Print version ISSN 0102-3616

Rev. bras. ortop. vol.47 no.6 São Paulo  2012

https://doi.org/10.1590/S0102-36162012000600007 

ARTIGO ORIGINAL

 

Valor da avaliação radiográfica pré-operatória dos defeitos ósseos no joelho nas revisões de artroplastia

 

 

Mauricio Masasi IamaguchiI; Camilo Partezani HelitoII; Riccardo Gomes GobbiIII; Marco Kawamura DemangeIII; Luiz Eduardo Passarelli TiricoI; Jose Ricardo PecoraIV; Gilberto Luis CamanhoV

IMédico Ortopedista e Preceptor do Grupo de Joelho do Instituto de Ortopedia e Traumatologia do HC/FMUSP - São Paulo, Brasil
IIMédico Residente do Grupo de Joelho do Instituto de Ortopedia e Traumatologia do HC/FMUSP - São Paulo, Brasil
IIIMédico Assistente do Grupo de Joelho do Instituto de Ortopedia e Traumatologia do HC/FMUSP - São Paulo, Brasil
IVMédico Assistente e Chefe do Grupo de Joelho do Instituto de Ortopedia e Traumatologia do HC/FMUSP - São Paulo, Brasil
VProfessor Titular do Departamento de Ortopedia da Faculdade de Medicina da USP - São Paulo, Brasil

Correspondência

 

 


RESUMO

OBJETIVO: Avaliar o valor da avaliação radiográfica pré-operatória nas revisões de artroplastias totais do joelho.
MÉTODOS: Trinta e um joelhos operados no período de 2006 a 2008 em uma série consecutiva de casos de cirurgia de revisão de artroplastia total de joelho foram analisados retrospectivamente.
CRITÉRIOS ANALISADOS: número de cunhas ou enxertos ósseos estruturados utilizados para preenchimento dos defeitos ósseos; localização das cunhas e enxertos ósseos utilizados e espessura média do polietileno utilizada. A classificação AORI era estabelecida previamente através de radiografias pré-operatórias segundo critérios preestabelecidos. Após a análise, os joelhos foram divididos em quatro grupos (I, IIA, IIB e III).
RESULTADOS: O número médio de cunhas ou enxertos ósseos utilizados em cada joelho variou de maneira crescente entre os grupos (grupo I: 1,33; grupo IIA: 2; grupo IIB: 4,33; grupo III: 4,83) (P = 0,0012). As localizações mais comuns foram: medial na tíbia e posteromedial no fêmur. Não houve diferença estatisticamente significante na espessura do polietileno utilizado.
CONCLUSÃO: A classificação AORI para defeitos ósseos no joelho baseada em radiografias pré-operatórias mostrou correlação crescente com a necessidade de utilização de cunhas e/ou enxertos estruturados na revisão de artroplastia total do joelho. Porém, até 46% dos joelhos dos grupos I e IIA apresentaram falhas ósseas de até 5mm não diagnosticadas através das radiografias pré-operatórias.
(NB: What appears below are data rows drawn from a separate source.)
GO term: negative regulation of inflammatory response to antigenic stimulus
Species: Gallus gallus
Database: Gene Ontology annotations
Description: Any process that stops, prevents, or reduces the frequency, rate, or extent of an inflammatory response to an antigenic stimulus.
Identifier: GO:0002862
Synonyms: down regulation of inflammatory response to antigenic stimulus; down-regulation of inflammatory response to antigenic stimulus; downregulation of inflammatory response to antigenic stimulus
Parent terms: is a regulation of inflammatory response to antigenic stimulus; is a negative regulation of inflammatory response; is a negative regulation of immune response
Regulates: negatively regulates inflammatory response to antigenic stimulus
Aspect: biological process
Evidence codes: IEA electronic annotation

Genes annotated directly (2):
- MKRN2 (makorin ring finger protein 2): involved in, IEA
- PSMA1 (proteasome subunit alpha 1): involved in, IEA
GTEx eQTL 2025
Organism: Homo sapiens
Source: Harmonizome
Significance values for all gene-SNP pairs testing likelihood that SNP affects gene expression

SPAG7 (chr17_5012724_G_T_b38; SNP on Chromosome 17 (Genotype Tissue Expression, rs72838334))
ATP10B (chr5_160685486_G_T_b38; SNP on Chromosome 5 (Genotype Tissue Expression, rs6556513))
HPSE (chr4_83312035_T_C_b38; SNP on Chromosome 4 (Genotype Tissue Expression, rs7659933))
GCA, KCNH7 (chr2_162976417_C_T_b38; SNP on Chromosome 2 (Genotype Tissue Expression, rs6432740))
COL6A1 (chr21_45953379_A_C_b38; SNP on Chromosome 21 (Genotype Tissue Expression, rs76970926))
STRN4 (chr19_46733526_T_C_b38; SNP on Chromosome 19 (Genotype Tissue Expression, rs73565188))
AZIN1 (chr8_102918016_C_G_b38; SNP on Chromosome 8 (Genotype Tissue Expression, rs644299))
ERAP1 (chr5_96786011_C_T_b38; SNP on Chromosome 5 (Genotype Tissue Expression, rs469758))
MTFR1L (chr1_25822450_T_C_b38; SNP on Chromosome 1 (Genotype Tissue Expression, rs6598922))
MGRN1 (chr16_4686079_TTCTGGCTGCGC_T_b38; SNP on Chromosome 16 (Genotype Tissue Expression, rs144808025))
NTPCR (chr1_232951203_C_G_b38; SNP on Chromosome 1 (Genotype Tissue Expression, rs743199))
PRTG (chr15_55832937_C_A_b38; SNP on Chromosome 15 (Genotype Tissue Expression, rs8024944))
KLC1 (chr14_103702364_C_T_b38; SNP on Chromosome 14 (Genotype Tissue Expression, rs861534))
FAM117B (chr2_202628570_C_A_b38; SNP on Chromosome 2 (Genotype Tissue Expression, rs72926966))
LY75-CD302 (chr2_159906176_G_A_b38; SNP on Chromosome 2 (Genotype Tissue Expression, rs72957586))
GPX3 (chr5_151006239_AT_A_b38; SNP on Chromosome 5 (Genotype Tissue Expression, rs145915581))
LRRC75A (chr17_16509698_T_G_b38; SNP on Chromosome 17 (Genotype Tissue Expression, rs60642043))
COL26A1 (chr7_101357557_A_C_b38; SNP on Chromosome 7 (Genotype Tissue Expression, rs56206210))
PDK2 (chr17_50095212_C_CG_b38; SNP on Chromosome 17 (Genotype Tissue Expression))
PERP (chr6_138011396_C_T_b38; SNP on Chromosome 6 (Genotype Tissue Expression, rs4895504))
PTGDR (chr14_52267374_T_C_b38; SNP on Chromosome 14 (Genotype Tissue Expression, rs803010))
MAPRE2 (chr8_54552423_T_G_b38; SNP on Chromosome 8 (Genotype Tissue Expression, rs4737605))
GCNT1 (chr9_76619731_G_A_b38; SNP on Chromosome 9 (Genotype Tissue Expression, rs700801))
BAK1 (chr6_33575632_A_C_b38; SNP on Chromosome 6 (Genotype Tissue Expression, rs210139))
POC1B-GALNT4 (chr12_89442393_G_T_b38; SNP on Chromosome 12 (Genotype Tissue Expression, rs4499059))
RASL10B (chr17_35735667_T_A_b38; SNP on Chromosome 17 (Genotype Tissue Expression, rs178940))
THNSL2 (chr2_88160073_A_G_b38; SNP on Chromosome 2 (Genotype Tissue Expression, rs4458211))
EPHX2 (chr8_27537732_T_C_b38; SNP on Chromosome 8 (Genotype Tissue Expression, rs10283378))
ZDHHC20 (chr13_21339938_A_C_b38; SNP on Chromosome 13 (Genotype Tissue Expression, rs7333934))
TVP23B (chr17_18779677_T_C_b38; SNP on Chromosome 17 (Genotype Tissue Expression, rs28757628))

Descritores: Defeitos Ósseos; Revisão de Artroplastia Total do Joelho/classificação; Radiografia/classificação


 

 

INTRODUÇÃO

A artroplastia total de joelho é uma cirurgia cada vez mais frequente(1,2). E apesar do progressivo desenvolvimento dos implantes, um número crescente de cirurgias de revisão de artroplastias totais de joelho deverá ser realizado.
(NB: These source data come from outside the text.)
SARS1 SARS2 SART1 SART3 SASH3 SAT1 SATB1 SATL1 SAXO1 SBF1 SBF2 SBNO1 SBNO2 SCAF1 SCAF11 SCAF8 SCAMP2 SCAMP3 SCAND3 SCAP SCD SCFD1 SCGB1C1 SCIN SCLT1
SCN10A SCN1B SCNM1 SCOC SCP2 SCPEP1 SCRN2 SCRN3 SCRT2 SCYL2 SDAD1 SDC2 SDCBP SDF2 SDF4 SDHA SDHAF1 SDHAF2 SDHAF4 SDHB SDHC SDHD SDR39U1 SEBOX SEC11A
SEC11C SEC13 SEC14L1 SEC16A SEC16B SEC23A SEC23B SEC24A SEC24B SEC24C SEC31A SEC61A1 SEC61B SEC61G SEC62 SEC63 SECISBP2 SECISBP2L SECTM1 SEL1L SEL1L3 SELENOF SELENOK SELENOS SELENOT
SELENOW SELL SELPLG SEM1 SEMA3G SEMA4A SEMA4B SEMA4C SEMA4D SENP6 SEPHS2 SEPTIN1 SEPTIN11 SEPTIN2 SEPTIN5 SEPTIN6 SEPTIN7 SEPTIN9 SERBP1 SERF1A SERF2 SERHL2 SERINC1 SERINC3 SERINC5
SERP1 SERP2 SERPINA1 SERPINA3 SERPINB1 SERPINB12 SERPINB2 SERPINB6 SERPINB9 SERPING1 SERPINI1 SERTAD1 SERTAD2 SESN1 SET SETD1B SETD2 SETD3 SETD5 SETD7 SETD9 SETDB1 SF1 SF3A1 SF3A2
SF3A3 SF3B1 SF3B2 SF3B3 SF3B4 SF3B5 SF3B6 SFPQ SFSWAP SFT2D1 SFXN3 SFXN5 SGIP1 SGK1 SGMS1 SGSM2 SGSM3 SGTA SH2B2 SH2B3 SH2D1A SH2D2A SH2D3C SH2D4A SH3BGRL
SH3BGRL3 SH3BP2 SH3BP5 SH3GL1 SH3GLB1 SH3GLB2 SH3KBP1 SH3RF2 SH3YL1 SHANK2 SHARPIN SHC1 SHFL SHISA3 SHISA4 SHISA5 SHKBP1 SHLD2 SHMT2 SHOC2 SHROOM3 SIAH1 SIAH2 SIDT2 SIGIRR
SIGLEC5 SIGLEC7 SIGLEC9 SIGMAR1 SIK3 SINHCAF SIPA1L1 SIPA1L2 SIRPA SIRPB1 SIRT1 SIRT2 SIRT3 SIRT7 SIX6 SKA2 SKA3 SKAP1 SKAP2 SKIC3 SKIC8 SKP1 SLA SLA2 SLAMF6
SLAMF7 SLBP SLC10A3 SLC10A7 SLC11A1 SLC12A7 SLC12A9 SLC15A3 SLC15A4 SLC16A3 SLC16A6 SLC16A7 SLC17A8 SLC19A1 SLC1A4 SLC1A5 SLC20A1 SLC22A4 SLC22A9 SLC24A4 SLC25A1 SLC25A11 SLC25A18 SLC25A20 SLC25A22
SLC25A24 SLC25A29 SLC25A3 SLC25A36 SLC25A37 SLC25A39 SLC25A44 SLC25A5 SLC25A51 SLC25A6 SLC26A6 SLC26A7 SLC26A9 SLC27A3 SLC28A1 SLC29A1 SLC29A3 SLC2A1 SLC2A14 SLC2A3 SLC2A5 SLC30A1 SLC30A8 SLC30A9 SLC31A2
SLC35A2 SLC35A4 SLC35B1 SLC35B2 SLC35D2 SLC35E2A SLC35E2B SLC35H1 SLC37A3 SLC38A1 SLC38A10 SLC38A11 SLC38A2 SLC39A1 SLC39A11 SLC39A13 SLC39A4 SLC39A6 SLC39A7 SLC3A2 SLC40A1 SLC43A3 SLC44A2 SLC44A3 SLC49A4
SLC4A1 SLC4A1AP SLC50A1 SLC66A2 SLC6A17 SLC6A6 SLC71A2 SLC75A1 SLC7A5 SLC7A8 SLC8B1 SLC9A6 SLC9A7 SLC9C1 SLCO3A1 SLCO4C1 SLCO6A1 SLF1 SLF2 SLIRP SLK SLPI SLTM SLU7 SMAD2
SMAD3 SMAD4 SMAP2 SMARCA2 SMARCA4 SMARCA5 SMARCAL1 SMARCC1 SMARCC2 SMARCD1 SMARCD2 SMARCE1 SMC1A SMC2 SMC3 SMC5 SMCO4 SMDT1 SMG1 SMG5 SMG7 SMIM29 SMN1 SMNDC1 SMPD4
SMPDL3A SMS SMTNL2 SMYD2 SMYD3 SNAP23 SNAP29 SNAPC2 SNAPC5 SNAPIN SNCA SND1 SNF8 SNHG16 SNHG32 SNN SNRK SNRNP200 SNRNP27 SNRNP40 SNRNP48 SNRNP70 SNRPA SNRPA1 SNRPB
SNRPB2 SNRPC SNRPD1 SNRPD2 SNRPD3 SNRPF SNRPG SNRPN SNU13 SNUPN SNW1 SNX1 SNX10 SNX11 SNX12 SNX17 SNX19 SNX2 SNX22 SNX25 SNX27 SNX32 SNX5 SNX6 SOAT1
SOCS3 SOD1 SOD2 SON SORBS3 SORD SORL1 SOS2 SOX4 SP100 SP110 SP140 SP2 SP3 SP8 SPAG17 SPAG7 SPAG8 SPAG9 SPANXD SPARC SPATA13 SPATA16 SPATA18 SPATA20
SPATA2L SPATA31G1 SPATA9 SPCS1 SPCS2 SPDYA SPDYE3 SPEN SPG11 SPG21 SPG7 SPHAR SPI1 SPIN1 SPIN4 SPINK4 SPINT1 SPINT2 SPMIP4 SPMIP5 SPN SPNS1 SPNS3 SPOCK2 SPON2
SPOP SPP1 SPPL2A SPRED1 SPRYD3 SPSB3 SPTAN1 SPTBN1 SPTLC1 SPTLC2 SPTLC3 SPTSSA SQOR SQSTM1 SRA1 SREBF2 SREK1 SRFBP1 SRGN SRI SRL SRM SRP14 SRP19 SRP54
SRP68 SRP72 SRP9 SRPK1 SRPK2 SRPK3 SRPRA SRPRB SRRD SRRM1 SRRM2 SRRT SRSF1 SRSF10 SRSF11 SRSF2 SRSF3 SRSF4 SRSF5 SRSF6 SRSF7 SRSF9 SS18L2 SSB SSBP1
SSBP2 SSH1 SSH2 SSR1 SSR2 SSR3 SSR4 SSRP1 SSU72 ST13 ST3GAL5 ST3GAL6 ST6GAL1 ST6GALNAC2 ST8SIA4 ST8SIA6 STAB2 STAG1 STAG2 STAG3 STAMBP STARD3 STARD3NL STARD7 STAT1
STAT2 STAT3 STAT4 STAT5B STAT6 STAU1 STEAP3 STEAP4 STEEP1 STING1 STIP1 STK10 STK16 STK17A STK17B STK26 STK32B STK38 STK4 STK40 STMN1 STN1 STOM STOML2 STOX1
STRA13 STRAP STRN4 STT3A STUB1 STX10 STX11 STX12 STX17 STX19 STX3 STX4 STX5 STX7 STX8 STXBP2 STXBP3 SUB1 SUCLA2 SUCLG1 SUCLG2 SUCO SUDS3 SUGCT SUGP2
SUGT1 SULT1B1 SULT1C3 SULT4A1 SUMF2 SUMO1 SUMO2 SUMO3 SUMO4 SUN1 SUN2 SUPT16H SUPT4H1 SUPT5H SUPT6H SUPT7L SUPV3L1 SURF1 SURF4 SUSD1 SUSD6 SUV39H1 SUZ12 SVIL SYCN
SYCP3 SYF2 SYK SYN1 SYNCRIP SYNE1 SYNE2 SYNGR2 SYNPO SYPL1 SYS1 SYT13 SYT14 SYT4 SYTL1 SYVN1 SZRD1 TAB2 TACC1 TACC2 TACC3 TADA3 TAF11 TAF15 TAF1D
TAF2 TAF6 TAF7 TAF9 TAFA4 TAFAZZIN TAGAP TAGLN TAGLN2 TALDO1 TAMALIN TANGO2 TANK TAOK1 TAOK3 TAP1 TAPBP TAPBPL TARDBP TARS1 TARS3 TASOR TATDN1 TATDN2 TAX1BP1
TBC1D1 TBC1D10A TBC1D10B TBC1D10C TBC1D14 TBC1D15 TBC1D17 TBC1D2 TBC1D22A TBC1D22B TBC1D4 TBC1D5 TBC1D8 TBC1D8B TBC1D9 TBC1D9B TBCA TBCB TBCC TBK1 TBKBP1 TBL1X TBL1XR1 TBL2 TBPL1
TBX21 TBXAS1 TCEA1 TCEAL3 TCEAL4 TCEANC2 TCF20 TCF25 TCF4 TCF7 TCF7L1 TCF7L2 TCIRG1 TCP1 TDG TDP2 TDRD9 TECPR1 TECPR2 TECR TECRL TEDC1 TENT4A TENT5A TENT5C
TERF1 TERF2 TERF2IP TERT TES TESC TET2 TET3 TEX261 TEX35 TF TFAM TFAP4 TFDP1 TFDP2 TFE3 TFEB TFF1 TFG TFIP11 TFPT TFRC TGFA TGFB1 TGFBI
TGFBR2 TGFBR3 TGIF1 TGM7 TGOLN2 THAP11 THAP12 THAP4 THAP7 THAP9 THBD THBS1 THEMIS2 THOC2 THOC5 THOC7 THUMPD1 THY1 THYN1 TIAL1 TIAM1 TICAM2 TIGD4 TIGD5 TIGD7
# hsa-miR-889-3p

Organism: Homo sapiens
Source: DIANA-TarBase v9

Targets supported by HITS-CLIP (18):
MLH3, DNAJB11, UBR1, SLC6A15, AFF3, BRWD1, PALM2AKAP2, ATRX, ARID3A, KCMF1, SON, EIF4G2, GABRA1, KLHL7, TPT1, STX12, ENSG00000269242, USP9X

Targets supported by qCLASH (1):
TUBB4B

A revisão de artroplastia total de joelho é uma cirurgia sempre desafiadora, e traz resultados clínicos menos satisfatórios que a artroplastia total de joelho primária(3,4). O planejamento adequado da cirurgia a ser realizada é certamente a etapa mais importante deste procedimento. Este planejamento engloba diversos fatores a serem analisados e inclui: dados da cirurgia realizada previamente, motivo da revisão da artroplastia total de joelho (séptica ou asséptica), exame físico e avaliação radiográfica adequada do paciente, entre outros fatores.
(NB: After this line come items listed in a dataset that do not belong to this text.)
lysozyme activity
Aspergillus nidulans FGSC A4, Gene Ontology annotations

Catalysis of the hydrolysis of the beta-(1->4) linkages between N-acetylmuramic acid and N-acetyl-D-glucosamine residues in a peptidoglycan.

Identifier: GO:0003796
Synonyms: 1,4-N-acetylmuramidase activity; mucopeptide glucohydrolase activity; mucopeptide N-acetylmuramoylhydrolase activity; muramidase activity; N,O-diacetylmuramidase activity
Parent terms: is a hydrolase activity, hydrolyzing O-glycosyl compounds; is a peptidoglycan muralytic activity
Aspect: molecular function
Evidence codes: IDA direct assay; IEA electronic annotation

Genes annotated directly (4):
- ANIA_08969 (lysozyme): enables, IEA
- ANIA_02719 (lysozyme): enables, IEA
- ANIA_06405 (putative secreted glycosyl hydrolase): enables, IEA
- ANIA_06470 (lysozyme): enables, IDA PMID:16844780; IEA
Organism: Homo sapiens
Source: Enrichr library Rare Diseases GeneRIF Gene Lists
Set type: genes associated with a disease
Resource: https://www.ncbi.nlm.nih.gov/gene/about-generif

Genes (211):
ABCA1, ABCB1, ABCC5, ACHE, ACTA2, ACTR2, ADAMTSL1, ADCY10, AFAP1, AGER, AKT1, ANG, ANGPT1, ANGPT2, ANGPTL7, APEX1, APOE, ASB10, ATF6, ATG16L1, ATG2B, ATG5, ATOH7, ATXN2, B4GALT3,
BBS5, BDNF, BEST1, BMI1, CA1, CA2, CAPN5, CAT, CAV1, CAV2, CAV3, CCN2, CD36, CDC42, CDC7, CDH11, CDKN1A, CDKN2A, CDKN2B, CDKN2B-AS1, CHM, COL11A1, COL1A1, CP, CTNND1,
CXCL6, CYP1B1, CYP2C19, CYP46A1, CYSLTR1, DGCR8, EDN1, EDNRA, EFEMP1, ELAVL1, ELMO2, ENPP2, FAS, FBN1, FOXC1, FREM1, GAL, GAS7, GDF15, GJA8, GLIS3, GPX1, GRHL2, GSTM1, GSTT1,
HCN4, HES1, HLA-B, HMMR, HSPA4, HTR3C, HTR3D, IFIH1, IGF1R, IL10, IL1A, IL1B, IL37, IL6, ILK, LOX, LOXL1, LRP2, LTBP2, MAFA, MAP3K12, MAP3K13, MEG3, MEIS1, MIR143,
MIR145, MIR16-1, MIR182, MIR21, MIR26A1, MIR451A, MIR483, MIR93, MMP1, MMP12, MMP3, MMP9, MPP7, MTHFR, MTOR, MYOC, NDP, NECTIN1, NFE2L2, NFKB1, NGF, NOS3, NTRK1, OCRL, OGG1,
OLFM1, OLFM2, OPTN, OTX1, OTX2, PARL, PARP1, PAX6, PCMTD1, PDZD11, PGF, PIK3CA, PIK3R1, PITX2, PKDCC, PLEKHA7, PLXDC2, PON1, POU6F2, PPARG, PPP1CA, PPP2CA, PRDM5, PRG4, PTEN,
PTGDR, PTGER2, PTGFR, PTGS2, RAB3GAP1, RAB3GAP2, RAC1, RASAL1, RDH12, RHOA, RHOG, SELE, SIX1, SIX6, SLC1A1, SLC4A11, SLCO2A1, SMAD2, SMAD3, SMAD4, SNAP25, SP1, SPATA7, SQSTM1, STAT3,
SYVN1, TBK1, TEK, TGFB1, TGFB1I1, TGFB2, TGFBR1, TGFBR3, THBS1, TIAM1, TIE1, TIMP1, TIMP2, TIMP4, TLR2, TLR4, TMCO1, TMEM98, TNF, TNFRSF1A, TNFRSF1B, TP53, TP63, TRPV4, TSC1,
TSC2, TTR, TXNRD2, VDR, VEGFA, WDR36, WNT7B, WWTR1, XRCC1, YAP1, ZNF469

Gene list: Glaucoma iridogoniodysgenesia
Organism: Homo sapiens
Source: Enrichr library DisGeNET
Set type: genes associated with a disease
Resource: https://www.disgenet.org

Genes (63):
TLR2, ICAM1, NPRL3, ASNS, GRIN2A, TUBB3, IFNG, COL6A2, AKT3, NES, TUBB2B, DLG4, EMX2, SLC12A3, SCN2A, TUBB4A, LGI1, PIK3CA, KIF2A, KCNJ6, HSD17B4, CBR1, B4GAT1, KIF5C, TUBB2A,
SLC2A1, AQP4, AGER, HRAS, SEPTIN5, DPYSL3, NDST1, FGFR1, GRIN2B, CUX2, NF2, MAP2, DYNC1H1, TESC, PTEN, AKT1, TUBB, NR4A2, IL6, CNTNAP2, MTOR, TSC1, FAM20C, MAP1B, ARHGAP31,
SNAP29, FOXC1, DCX, TSC2, SLC1A1, WNT1, WDR62, CDK5, KIFBP, DEPDC5, COL4A1, LINGO1, TUBG1

Set: Cortical Dysplasia
Organism: Rattus norvegicus
Source: miEAA, GO Annotations indirect mature

microRNAs (1):
rno-miR-542-3p

microRNA set: T cell receptor complex (GO:0042101)
microRNA set: RNF11
Species: Homo sapiens
Database: miEAA, NPInter precursor

microRNAs (2):
- hsa-mir-150
- hsa-mir-210
Set: neuron fate determination (GO:0048664)
Species: Drosophila melanogaster
Database: FlyEnrichr library GO Biological Process GeneRIF Predicted zscore
Set type: genes predicted for the term from their co-expression with genes already linked to it

Genes (94):
grh, Nrg, ed, trn, CtBP, eyg, gukh, rst, ewg, heph, emc, Inx2, mid, Fas3, Nrx-IV, Psi, Acn, EcR, wde, stan, elav, comm, Inx3, N, Eph,
nmo, Antp, pzg, Tollo, fz2, hth, Dlish, salm, AGO1, Sxl, brat, Cirl, Dll, noc, esn, TBPH, Toll-6, rump, tara, ab, Cip4, Delta, shg, kn, B-H1,
en, PlexB, wg, HnRNP-K, exd, grn, pod1, ec, hh, pon, bou, Sema2b, ft, bowl, robo2, mirr, Doc2, sinu, SoxN, tup, E(spl)mgamma-HLH, S, 18w, hid, dally,
fz, ogre, hbs, Toll-7, Wnt5, nkd, CBP, tkv, spdo, fj, jing, gogo, numb, E(spl)m7-HLH, Gli, Cap-H2, ci, pk, drl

Existe uma gama de opções de materiais de implante muito grande. Além dos implantes utilizados nas artroplastias totais de joelho primárias, temos também uma grande variedade de componentes para os implantes semiconstritos disponíveis para revisões: hastes de tamanho e diâmetro diversos para o fêmur e para a tíbia; várias opções de tamanho do polietileno; mecanismos de offset para a correção da excentricidade entre o centro da diáfise e o centro da articulação femoral ou tibial; cunhas de tamanho, forma e angulações diversas, módulos feitos sob medida para grandes perdas ósseas tibiais(5-15). E, para os casos com grande perda óssea e ligamentar, temos os implantes constritos(16-18).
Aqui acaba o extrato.